An authorization act is basically a directive to Congress itself, which Congress is free to follow or alter (up or down) in the subsequent appropriation act. B-323433, Aug. 14, 2012. A statutory requirement for prior authorization is also essentially a congressional mandate to itself. Thus, for example, if Congress appropriates money to the Defense Department in violation of 10 U.S.C. § 114, there are no practical consequences. The appropriation is just as valid, and just as available for obligation, as if section 114 had been satisfied or did not exist.
Authorizations take many different forms, depending in part on whether they are contained in the organic legislation or are separate legislation. Authorizations contained in organic legislation may be “definite” (setting dollar limits either in the aggregate or for specific fiscal years) or “indefinite” (authorizing “such sums as may be necessary to carry out the provisions of this act”). An indefinite authorization serves little purpose other than to comply with House Rule XXI. Appropriation authorizations enacted as separate legislation resemble appropriation acts in structure, for example, the annual Department of Defense Authorization Acts.
In sum, the typical sequence is: (1) organic legislation; (2) authorization of appropriations, if not contained in the organic legislation; and (3) the appropriation act.
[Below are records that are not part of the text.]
Model Exported from COBRA Toolbox (hongzhonglu/yeast_GEM_multi_omics_analysis): Transport [erm, n]
Organism: Saccharomyces cerevisiae S288C
8 reactions.

reaction | equation | compartment | EC | gene rule | PMID
r_3929: 1-phosphatidyl-1D-myo-inositol (1-16:0, 2-16:1) transport, ER membrane-nucleus | 1-phosphatidyl-1D-myo-inositol (1-16:0, 2-16:1) (s_3118) <-> 1-phosphatidyl-1D-myo-inositol (1-16:0, 2-16:1) (s_3376) | cytoplasm | - | - | -
r_3930: 1-phosphatidyl-1D-myo-inositol (1-16:1, 2-16:1) transport, ER membrane-nucleus | 1-phosphatidyl-1D-myo-inositol (1-16:1, 2-16:1) (s_3119) <-> 1-phosphatidyl-1D-myo-inositol (1-16:1, 2-16:1) (s_3378) | cytoplasm | - | - | -
r_3931: 1-phosphatidyl-1D-myo-inositol (1-18:0, 2-16:1) transport, ER membrane-nucleus | 1-phosphatidyl-1D-myo-inositol (1-18:0, 2-16:1) (s_3120) <-> 1-phosphatidyl-1D-myo-inositol (1-18:0, 2-16:1) (s_3380) | cytoplasm | - | - | -
r_3932: 1-phosphatidyl-1D-myo-inositol (1-18:1, 2-16:1) transport, ER membrane-nucleus | 1-phosphatidyl-1D-myo-inositol (1-18:1, 2-16:1) (s_3121) <-> 1-phosphatidyl-1D-myo-inositol (1-18:1, 2-16:1) (s_3382) | cytoplasm | - | - | -
r_3933: 1-phosphatidyl-1D-myo-inositol (1-16:0, 2-18:1) transport, ER membrane-nucleus | 1-phosphatidyl-1D-myo-inositol (1-16:0, 2-18:1) (s_3122) <-> 1-phosphatidyl-1D-myo-inositol (1-16:0, 2-18:1) (s_3384) | cytoplasm | - | - | -
r_3934: 1-phosphatidyl-1D-myo-inositol (1-16:1, 2-18:1) transport, ER membrane-nucleus | 1-phosphatidyl-1D-myo-inositol (1-16:1, 2-18:1) (s_3123) <-> 1-phosphatidyl-1D-myo-inositol (1-16:1, 2-18:1) (s_3386) | cytoplasm | - | - | -
r_3935: 1-phosphatidyl-1D-myo-inositol (1-18:0, 2-18:1) transport, ER membrane-nucleus | 1-phosphatidyl-1D-myo-inositol (1-18:0, 2-18:1) (s_3124) <-> 1-phosphatidyl-1D-myo-inositol (1-18:0, 2-18:1) (s_3388) | cytoplasm | - | - | -
r_3936: 1-phosphatidyl-1D-myo-inositol (1-18:1, 2-18:1) transport, ER membrane-nucleus | 1-phosphatidyl-1D-myo-inositol (1-18:1, 2-18:1) (s_3125) <-> 1-phosphatidyl-1D-myo-inositol (1-18:1, 2-18:1) (s_3390) | cytoplasm | - | - | -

While this may be the “normal” sequence, there are deviations and variations, and it is not always possible to neatly label a given piece of legislation. Consider, for example, the following:
“The Secretary of the Treasury is authorized and directed to pay to the Secretary of the Interior . . . for the benefit of the Coushatta Tribe of Louisiana . . . out of any money in the Treasury not otherwise appropriated, the sum of $1,300,000.”
Pub. L. No. 100-411, § 1(a)(1), 102 Stat. 1097 (Aug. 22, 1988). This is the first section of a law enacted to settle land claims by the Coushatta Tribe against the United States and to prescribe the use and distribution of the settlement funds. Applying the test described above in section B.4, it is certainly an appropriation—it contains a specific direction to pay and designates the funds to be used—but, in a technical sense, it is not an appropriation act. Also, it contains its own authorization. Thus, we have an authorization and an appropriation combined in a statute that is neither an authorization act (in the sense described above) nor an appropriation act.